*** Data for the task Section Begins ***

One subsystem of 382_genome (pavan-kumar-s/community_modelling), a genome-scale metabolic model of an organism or community that the file does not name: 17 reactions and 17 genes.

- Phosphate + Acetyl-CoA <=> CoA + Acetylphosphate in the cytosol. acetyl-CoA:phosphate acetyltransferase (EC 2.3.1.8), encoded by NODE_1_958212_960353 or NODE_1_1093736_1092768.
- ATP + Acetate <=> ADP + Acetylphosphate in the cytosol. ATP:acetate phosphotransferase (EC 2.7.2.15, 2.7.2.1), encoded by NODE_1_1814468_1813263 or NODE_1_956935_958134.
- NADP + 5-10-Methylenetetrahydrofolate <=> NADPH + 5-10-Methenyltetrahydrofolate in the cytosol. 5,10-methylenetetrahydrofolate:NADP+ oxidoreductase (EC 1.5.1.5), encoded by NODE_1_3842645_3841794.
- H2O + 5-10-Methenyltetrahydrofolate <=> H+ + 10-Formyltetrahydrofolate in the cytosol. 5,10-Methenyltetrahydrofolate 5-hydrolase(decyclizing) (EC 3.5.4.9), encoded by NODE_1_3842645_3841794.
- H2O + 10-Formyltetrahydrofolate => H+ + Formate + Tetrahydrofolate in the cytosol. 10-Formyltetrahydrofolate amidohydrolase (EC 3.5.1.10), encoded by NODE_2_446814_445984.
- H2O + Glycine + 5-10-Methylenetetrahydrofolate <=> L-Serine + Tetrahydrofolate in the cytosol. 5,10-Methylenetetrahydrofolate:glycine hydroxymethyltransferase (EC 2.1.2.1), encoded by NODE_1_1197803_1196556.
- L-Serine => Pyruvate + NH3 in the cytosol. L-serine ammonia-lyase (EC 4.3.1.19, 4.2.1.16), encoded by NODE_1_376542_377903 or NODE_1_1409034_1410398 or NODE_1_1816836_1815850 or NODE_1_2514776_2516317.
- H+ + CO2 + Acetyl-CoA + 2 Reducedferredoxin <=> Pyruvate + CoA + 2 Oxidizedferredoxin in the cytosol. pyruvate ferredoxin oxidoreductase (EC 1.2.7.1), encoded by NODE_2_571375_567872.
- L-Serine <=> H2O + Dehydroalanine in the cytosol. L-Serine hydro-lyase (deaminating) (EC 4.3.1.17, 4.2.1.13), encoded by NODE_1_376542_377903 or NODE_1_1409034_1410398 or NODE_1_1816836_1815850.
- H2O + Dehydroalanine => Pyruvate + NH3 in the cytosol. 2-Aminoacrylate aminohydrolase (EC 4.3.1.17, 4.2.1.13), encoded by NODE_1_376542_377903 or NODE_1_1409034_1410398 or NODE_1_1816836_1815850.
- L-Serine + H4MPT => H2O + Glycine + 5,10-Methylenetetrahydromethanopterin in the cytosol. 5,10-methylenetetrahydromethanopterin:glycine hydroxymethyltransferase (EC 2.1.2.1), encoded by NODE_1_1197803_1196556. Closed in the default model.
- Glycine + 5-Formiminotetrahydrofolate <=> Tetrahydrofolate + Formiminoglycine in the cytosol. 5-Formiminotetrahydrofolate:glycine N-formiminotransferase (EC 2.1.2.4), no gene assigned.
- H2O + H+ + Guanine => NH3 + XAN in the cytosol. Guanine aminohydrolase (EC 3.5.4.3), encoded by NODE_1_1528025_1529341.
- H2O + NAD + HYXN <=> H+ + NADH + XAN in the cytosol. hypoxanthine:NAD+ oxidoreductase (EC 1.17.1.4, 1.1.1.204), encoded by (NODE_1_1502783_1505038 or NODE_1_1524106_1526421) and NODE_1_1505052_1505927 and NODE_1_1505927_1506403.
- H2O + NAD + XAN <=> H+ + NADH + Urate in the cytosol. xanthine:NAD+ oxidoreductase (EC 1.17.1.4, 1.1.1.204), encoded by (NODE_1_1502783_1505038 or NODE_1_1524106_1526421) and NODE_1_1505052_1505927 and NODE_1_1505927_1506403.
- 2 H+ + 5-Formiminotetrahydrofolate => NH3 + 5-10-Methenyltetrahydrofolate in the cytosol. 5-Formiminotetrahydrofolate ammonia-lyase (cyclizing) (EC 4.3.1.4), no gene assigned.
- H2O + Aminoimidazole <=> H+ + NH3 + Imidazolone in the cytosol. 4-aminoimidazole aminohydrolase (EC 3.5.4.8), no gene assigned.

Subsystem: purine nucleobases degradation II (anaerobic)
Path2Models BMID000000141872: Fluorobenzoate degradation
Organism: Burkholderia sp. YI23
14 reactions and 18 genes.
The model assigns no subsystems; reactions are grouped by the KEGG pathway of their KEGG reaction. Arrows are two-way because the pipeline did not curate directions.

reaction | equation | compartment | EC | gene rule | PMID
MNXR60664_i: 5-fluoromuconolactone lactonohydrolase | H2O + 5-Fluoromuconolactone <-> 2 H(+) + maleylacetate + fluoride | intracellular | 3.1.1.45 | BYI23_A020410 or BYI23_A027440 or BYI23_B011200 or BYI23_D011270 or BYI23_E002430 | -
MNXR60665_i: 4-fluoromuconolactone lactonohydrolase | H2O + 4-Fluoromuconolactone <-> 2 H(+) + maleylacetate + fluoride | intracellular | 3.1.1.45 | BYI23_A020410 or BYI23_A027440 or BYI23_B011200 or BYI23_D011270 or BYI23_E002430 | -
MNXR17853_i: 3-fluorocatechol:oxygen 1,2-oxidoreductase | 2 H(+) + 2-fluoromuconate <-> dioxygen + 3-fluorocatechol | intracellular | 1.13.11.1 | BYI23_A013710 or BYI23_C000510 or BYI23_C010690 or BYI23_D002140 or BYI23_E003790 | -
MNXR60658_i: 3-fluorocyclohexadiene-cis,cis-1,2-diol-1-carboxylate:NAD+oxidoreductase (decarboxylating) | H(+) + NAD(+) + 3-Fluorocyclohexadiene-cis,cis-1,2-diol-1-carboxylate <-> H(+) + NADH(2-) + CO(2) + 3-fluorocatechol | intracellular | 1.3.1.25 | BYI23_D002180 | -
MNXR60660_i: 4-fluorocyclohexadiene-cis,cis-1,2-diol-1-carboxylate:NAD+oxidoreductase (decarboxylating) | H(+) + NAD(+) + 4-Fluorocyclohexadiene-cis,cis-1,2-diol-1-carboxylate <-> H(+) + NADH(2-) + CO(2) + 4-Fluorocatechol | intracellular | 1.3.1.25 | BYI23_D002180 | -
MNXR60659_i: 5-Fluorocyclohexadiene-cis,cis-1,2-diol-1-carboxylate:NAD+oxidoreductase (decarboxylating) | H(+) + NAD(+) + 5-Fluorocyclohexadiene-cis,cis-1,2-diol-1-carboxylate <-> H(+) + NADH(2-) + CO(2) + 4-Fluorocatechol | intracellular | 1.3.1.25 | BYI23_D002180 | -
MNXR44384_i: 4-fluorocatechol:oxygen 1,2-oxidoreductase | 2 H(+) + 3-Fluoro-cis,cis-muconate <-> dioxygen + 4-Fluorocatechol | intracellular | 1.13.11.1 | BYI23_A013710 or BYI23_C000510 or BYI23_C010690 or BYI23_D002140 or BYI23_E003790 | -
MNXR44379_i: 3-fluorobenzoate,NADH:oxygen oxidoreductase (1,2-hydroxylating) | H(+) + NADH(2-) + dioxygen + 3-fluorobenzoate <-> NAD(+) + 5-Fluorocyclohexadiene-cis,cis-1,2-diol-1-carboxylate | intracellular | 1.14.12.10 | BYI23_D002150 or BYI23_D002160 or BYI23_D002170 | -
MNXR44380_i: 4-fluorobenzoate,NADH:oxygen oxidoreductase (1,2-hydroxylating) | H(+) + NADH(2-) + dioxygen + 4-fluorobenzoate <-> NAD(+) + 4-Fluorocyclohexadiene-cis,cis-1,2-diol-1-carboxylate | intracellular | 1.14.12.10 | BYI23_D002150 or BYI23_D002160 or BYI23_D002170 | -
MNXR44376_i: 2-fluorobenzoate,NADH:oxygen oxidoreductase (1,2-hydroxylating) | H(+) + NADH(2-) + dioxygen + 2-fluorobenzoate <-> NAD(+) + 2-Fluorocyclohexadiene-cis,cis-1,2-diol-1-carboxylate | intracellular | 1.14.12.10 | BYI23_D002150 or BYI23_D002160 or BYI23_D002170 | -
MNXR44377_i: 2-fluorobenzoate,NADH:oxygen oxidoreductase (1,2-hydroxylating) | H(+) + NADH(2-) + dioxygen + 2-fluorobenzoate <-> NAD(+) + 6-Fluorocyclohexadiene-cis,cis-1,2-diol-1-carboxylate | intracellular | 1.14.12.10 | BYI23_D002150 or BYI23_D002160 or BYI23_D002170 | -
MNXR44378_i: 3-fluorobenzoate,NADH:oxygen oxidoreductase (1,2-hydroxylating) | H(+) + NADH(2-) + dioxygen + 3-fluorobenzoate <-> NAD(+) + 3-Fluorocyclohexadiene-cis,cis-1,2-diol-1-carboxylate | intracellular | 1.14.12.10 | BYI23_D002150 or BYI23_D002160 or BYI23_D002170 | -
MNXR44385_i: 4-fluoromuconolactone lyase (decyclizing) | H(+) + 3-Fluoro-cis,cis-muconate <-> 4-Fluoromuconolactone | intracellular | 5.5.1.1 | BYI23_A013730 or BYI23_D002120 | -
MNXR44219_i: 3,5-dibromo-4-hydroxybenzamide hydro-lyase (nitrile-forming) | H2O + 3,5-dibromo-4-oxidobenzonitrile(1-) <-> 3,5-Dibromo-4-hydroxybenzamide | intracellular | 4.2.1.84 | BYI23_B008600 or BYI23_B008610 | -
17. PA phosphatase (1-16:1, 2-16:1), ER membrane (r_2346), EC 3.1.3.4
   H2O + phosphatidate (1-16:1, 2-16:1) -> 2 H+ + phosphate + diglyceride (1-16:1, 2-16:1)  (endoplasmic reticulum membrane)
   Genes: PAH1
   Evidence: PMID 22345606
   Note: model.S(1281,1038) curated (PR #222)

18. diacylglycerol acyltransferase (1-16:1, 2-16:1, 3-16:0), ER membrane (r_2370), EC 2.3.1.20, 2.3.1.22, 2.3.1.26
   palmitoyl-CoA + diglyceride (1-16:1, 2-16:1) -> CoA + triglyceride (1-16:1, 2-16:1, 3-16:0)  (endoplasmic reticulum membrane)
   Genes: ARE1 or ARE2 or DGA1
   Evidence: PMID 22345606

19. diacylglycerol acyltransferase (1-16:1, 2-16:1, 3-16:1), ER membrane (r_2378), EC 2.3.1.20, 2.3.1.22, 2.3.1.26
   palmitoleoyl-CoA(4-) + diglyceride (1-16:1, 2-16:1) -> CoA + triglyceride (1-16:1, 2-16:1, 3-16:1)  (endoplasmic reticulum membrane)
   Genes: ARE1 or ARE2 or DGA1
   Evidence: PMID 22345606

20. diacylglycerol acyltransferase (1-16:1, 2-16:1, 3-18:0), ER membrane (r_2386), EC 2.3.1.20, 2.3.1.22, 2.3.1.26
   stearoyl-CoA + diglyceride (1-16:1, 2-16:1) -> CoA + triglyceride (1-16:1, 2-16:1, 3-18:0)  (endoplasmic reticulum membrane)
   Genes: ARE1 or ARE2 or DGA1
   Evidence: PMID 22345606

21. diacylglycerol acyltransferase (1-16:1, 2-16:1, 3-18:1), ER membrane (r_2394), EC 2.3.1.20, 2.3.1.22, 2.3.1.26
   oleoyl-CoA + diglyceride (1-16:1, 2-16:1) -> CoA + triglyceride (1-16:1, 2-16:1, 3-18:1)  (endoplasmic reticulum membrane)
   Genes: ARE1 or ARE2 or DGA1
   Evidence: PMID 22345606

22. glycerol-3-phosphate acyltransferase (18:0), ER membrane (r_2310), EC 2.3.1.15, 2.3.1.42
   2 H+ + stearoyl-CoA + glycerol 3-phosphate -> CoA + 1-acyl-sn-glycerol 3-phosphate (18:0)  (endoplasmic reticulum membrane)
   Genes: GPT2
   Evidence: PMID 22345606
   Note: model.S(1281,1002) curated (PR #222)

23. 1-acyl-sn-glycerol-3-phosphate acyltransferase (1-18:0, 2-16:1), ER membrane (r_2336), EC 2.3.1.23, 2.3.1.51
   palmitoleoyl-CoA(4-) + 1-acyl-sn-glycerol 3-phosphate (18:0) -> CoA + phosphatidate (1-18:0, 2-16:1)  (endoplasmic reticulum membrane)
   Genes: ALE1
   Evidence: PMID 22345606

24. PA phosphatase (1-18:0, 2-16:1), ER membrane (r_2348), EC 3.1.3.4
   H2O + phosphatidate (1-18:0, 2-16:1) -> 2 H+ + phosphate + diglyceride (1-18:0, 2-16:1)  (endoplasmic reticulum membrane)
   Genes: PAH1
   Evidence: PMID 22345606
   Note: model.S(1281,1040) curated (PR #222)

25. diacylglycerol acyltransferase (1-18:0, 2-16:1, 3-16:0), ER membrane (r_2372), EC 2.3.1.20, 2.3.1.22, 2.3.1.26
   palmitoyl-CoA + diglyceride (1-18:0, 2-16:1) -> CoA + triglyceride (1-18:0, 2-16:1, 3-16:0)  (endoplasmic reticulum membrane)
   Genes: ARE1 or ARE2 or DGA1
   Evidence: PMID 22345606

26. diacylglycerol acyltransferase (1-18:0, 2-16:1, 3-16:1), ER membrane (r_2380), EC 2.3.1.20, 2.3.1.22, 2.3.1.26
   palmitoleoyl-CoA(4-) + diglyceride (1-18:0, 2-16:1) -> CoA + triglyceride (1-18:0, 2-16:1, 3-16:1)  (endoplasmic reticulum membrane)
   Genes: ARE1 or ARE2 or DGA1
   Evidence: PMID 22345606

27. diacylglycerol acyltransferase (1-18:0, 2-16:1, 3-18:0), ER membrane (r_2388), EC 2.3.1.20, 2.3.1.22, 2.3.1.26
   stearoyl-CoA + diglyceride (1-18:0, 2-16:1) -> CoA + triglyceride (1-18:0, 2-16:1, 3-18:0)  (endoplasmic reticulum membrane)
   Genes: ARE1 or ARE2 or DGA1
   Evidence: PMID 22345606
One subsystem of NT5006 (franciscozorrilla/melanie_screen_GEMs), a genome-scale metabolic model of an organism or community that the file does not name: 5 reactions and 5 genes.
The model file names no subsystems; reactions are grouped by the subsystem or pathway that their identifiers have in BiGG, VMH, KEGG or MetaCyc.

1. L-alanine dehydrogenase, EC 1.4.1.1
   L-Alanine + H2O + Nicotinamide adenine dinucleotide -> H+ + Nicotinamide adenine dinucleotide - reduced + Ammonium + Pyruvate  (cytosol)
   Genes: NZ_CP068170_1_677

2. Carboxyspermidine dehydrogenase, EC 1.5.1.43
   L-Aspartate 4-semialdehyde + H+ + Nicotinamide adenine dinucleotide phosphate - reduced + Putrescine -> H2O + Nicotinamide adenine dinucleotide phosphate + Carboxyspermidine  (cytosol)
   Genes: NZ_CP068170_1_2526

3. Carboxynorspermidine decarboxylase, EC 4.1.1.96
   H+ + Carboxyspermidine -> CO2 + Spermidine  (cytosol)
   Genes: NZ_CP068170_1_2525

4. Pyridoxal-5-phosphate synthase
   Glyceraldehyde 3-phosphate + L-Glutamine + Alpha-D-Ribose 5-phosphate -> L-Glutamate + H+ + 3 H2O + Phosphate + Pyridoxal 5'-phosphate  (cytosol)

5. Ornithine transacetylase, EC 2.3.1.35
   N2-Acetyl-L-ornithine + L-Glutamate <-> N-Acetyl-L-glutamate + Ornithine  (cytosol)
   Genes: NZ_CP068170_1_188 or NZ_CP068170_1_403

Subsystem: Amino Acid Metabolism
Pathway: Oxidative phosphorylation - Halomonas sp. GFAJ-1
KEGG pathway hag00190
Organism: Halomonas sp. GFAJ-1 (Prokaryotes > Bacteria > other Gammaproteobacteria > Halomonas)
Class: Metabolism > Energy metabolism

## Reactions
- Succinate + Quinone => Fumarate + Hydroquinone. Quinone + Succinate <=> Hydroquinone + Fumarate (R02164, EC 1.3.5.1). Catalysed by succinate dehydrogenase flavoprotein subunit: BB497_08465; succinate dehydrogenase iron-sulfur subunit: BB497_08470; succinate dehydrogenase cytochrome b subunit: BB497_08455; succinate dehydrogenase membrane anchor subunit: BB497_08460; succinate dehydrogenase flavoprotein subunit: BB497_05795; succinate dehydrogenase iron-sulfur subunit: BB497_05800; succinate dehydrogenase subunit C: BB497_05805; succinate dehydrogenase subunit D: BB497_05810.

## Other genes on the map
- BB497_09310: NADH dehydrogenase [K03885; EC 1.6.5.9]
- BB497_10590: ubiquinol-cytochrome c reductase iron-sulfur subunit [K00411; EC 7.1.1.8]
- BB497_10595: cytochrome B [K00412]
- BB497_10600: cytochrome C [K00413]
- BB497_07705: protoheme IX farnesyltransferase [K02257; EC 2.5.1.141]
- BB497_13190: MFS transporter [K02276; EC 7.1.1.9]
- BB497_13200: cytochrome c oxidase subunit I [K02274; EC 7.1.1.9]
- BB497_14405: cytochrome c oxidase subunit I [K15408; EC 7.1.1.9]
- BB497_14410: cytochrome c oxidase subunit II [K02275; EC 7.1.1.9]
- BB497_13205: cytochrome c oxidase subunit II [K02275; EC 7.1.1.9]
- BB497_13195: cytochrome c oxidase assembly protein [K02258]
- BB497_13170: cytochrome B [K02259; EC 1.17.99.9]
- BB497_06940: cytochrome c oxidase, cbb3-type subunit I [K00404; EC 7.1.1.9]
- BB497_06935: cytochrome c oxidase, cbb3-type subunit II [K00405]
- BB497_06930: cytochrome-c oxidase [K00407]
- BB497_06925: cytochrome c oxidase, cbb3-type subunit III [K00406]
- BB497_05125: cytochrome D ubiquinol oxidase subunit I [K00425; EC 7.1.1.7]
- BB497_13295: cytochrome D ubiquinol oxidase subunit I [K00425; EC 7.1.1.7]
- BB497_05120: cytochrome d ubiquinol oxidase subunit II [K00426; EC 7.1.1.7]
- BB497_13290: cytochrome d ubiquinol oxidase subunit II [K00426; EC 7.1.1.7]
- BB497_04030: F0F1 ATP synthase subunit alpha [K02111; EC 7.1.2.2, 7.2.2.1]
- BB497_04040: F0F1 ATP synthase subunit beta [K02112; EC 7.1.2.2, 7.2.2.1]
- BB497_04035: F0F1 ATP synthase subunit gamma [K02115]
- BB497_04025: F0F1 ATP synthase subunit delta [K02113]
- BB497_04045: F0F1 ATP synthase subunit epsilon [K02114]
- BB497_04010: F0F1 ATP synthase subunit A [K02108]
- BB497_04020: F0F1 ATP synthase subunit B [K02109]
- BB497_04015: F0F1 ATP synthase subunit C [K02110]
- BB497_11880: inorganic pyrophosphatase [K01507; EC 3.6.1.1]
- BB497_06590: RNA degradosome polyphosphate kinase [K00937; EC 2.7.4.1]
- BB497_04170: polyphosphate kinase 2 [K22468; EC 2.7.4.34]

## Modules complete in this genome
- Fumarate reductase, prokaryotes (M00150)
- Cytochrome c oxidase, cbb3-type (M00156)
- Succinate dehydrogenase, prokaryotes (M00149)
- Cytochrome bc1 complex respiratory unit (M00151)
- Cytochrome c oxidase, prokaryotes (M00155)
- F-type ATPase, prokaryotes and chloroplasts (M00157)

*** Data for the task Section Ends ***

→ Work request: From the data above, output only the lines between the line containing "Path2Models BMID000000141872: Fluorobenzoate" and the line containing "MNXR44384_i: 4-fluorocatechol:oxygen 1,2-oxidoreductase", inclusive, exactly as written.

→ Response:
Path2Models BMID000000141872: Fluorobenzoate degradation
Organism: Burkholderia sp. YI23
14 reactions and 18 genes.
The model assigns no subsystems; reactions are grouped by the KEGG pathway of their KEGG reaction. Arrows are two-way because the pipeline did not curate directions.

reaction | equation | compartment | EC | gene rule | PMID
MNXR60664_i: 5-fluoromuconolactone lactonohydrolase | H2O + 5-Fluoromuconolactone <-> 2 H(+) + maleylacetate + fluoride | intracellular | 3.1.1.45 | BYI23_A020410 or BYI23_A027440 or BYI23_B011200 or BYI23_D011270 or BYI23_E002430 | -
MNXR60665_i: 4-fluoromuconolactone lactonohydrolase | H2O + 4-Fluoromuconolactone <-> 2 H(+) + maleylacetate + fluoride | intracellular | 3.1.1.45 | BYI23_A020410 or BYI23_A027440 or BYI23_B011200 or BYI23_D011270 or BYI23_E002430 | -
MNXR17853_i: 3-fluorocatechol:oxygen 1,2-oxidoreductase | 2 H(+) + 2-fluoromuconate <-> dioxygen + 3-fluorocatechol | intracellular | 1.13.11.1 | BYI23_A013710 or BYI23_C000510 or BYI23_C010690 or BYI23_D002140 or BYI23_E003790 | -
MNXR60658_i: 3-fluorocyclohexadiene-cis,cis-1,2-diol-1-carboxylate:NAD+oxidoreductase (decarboxylating) | H(+) + NAD(+) + 3-Fluorocyclohexadiene-cis,cis-1,2-diol-1-carboxylate <-> H(+) + NADH(2-) + CO(2) + 3-fluorocatechol | intracellular | 1.3.1.25 | BYI23_D002180 | -
MNXR60660_i: 4-fluorocyclohexadiene-cis,cis-1,2-diol-1-carboxylate:NAD+oxidoreductase (decarboxylating) | H(+) + NAD(+) + 4-Fluorocyclohexadiene-cis,cis-1,2-diol-1-carboxylate <-> H(+) + NADH(2-) + CO(2) + 4-Fluorocatechol | intracellular | 1.3.1.25 | BYI23_D002180 | -
MNXR60659_i: 5-Fluorocyclohexadiene-cis,cis-1,2-diol-1-carboxylate:NAD+oxidoreductase (decarboxylating) | H(+) + NAD(+) + 5-Fluorocyclohexadiene-cis,cis-1,2-diol-1-carboxylate <-> H(+) + NADH(2-) + CO(2) + 4-Fluorocatechol | intracellular | 1.3.1.25 | BYI23_D002180 | -
MNXR44384_i: 4-fluorocatechol:oxygen 1,2-oxidoreductase | 2 H(+) + 3-Fluoro-cis,cis-muconate <-> dioxygen + 4-Fluorocatechol | intracellular | 1.13.11.1 | BYI23_A013710 or BYI23_C000510 or BYI23_C010690 or BYI23_D002140 or BYI23_E003790 | -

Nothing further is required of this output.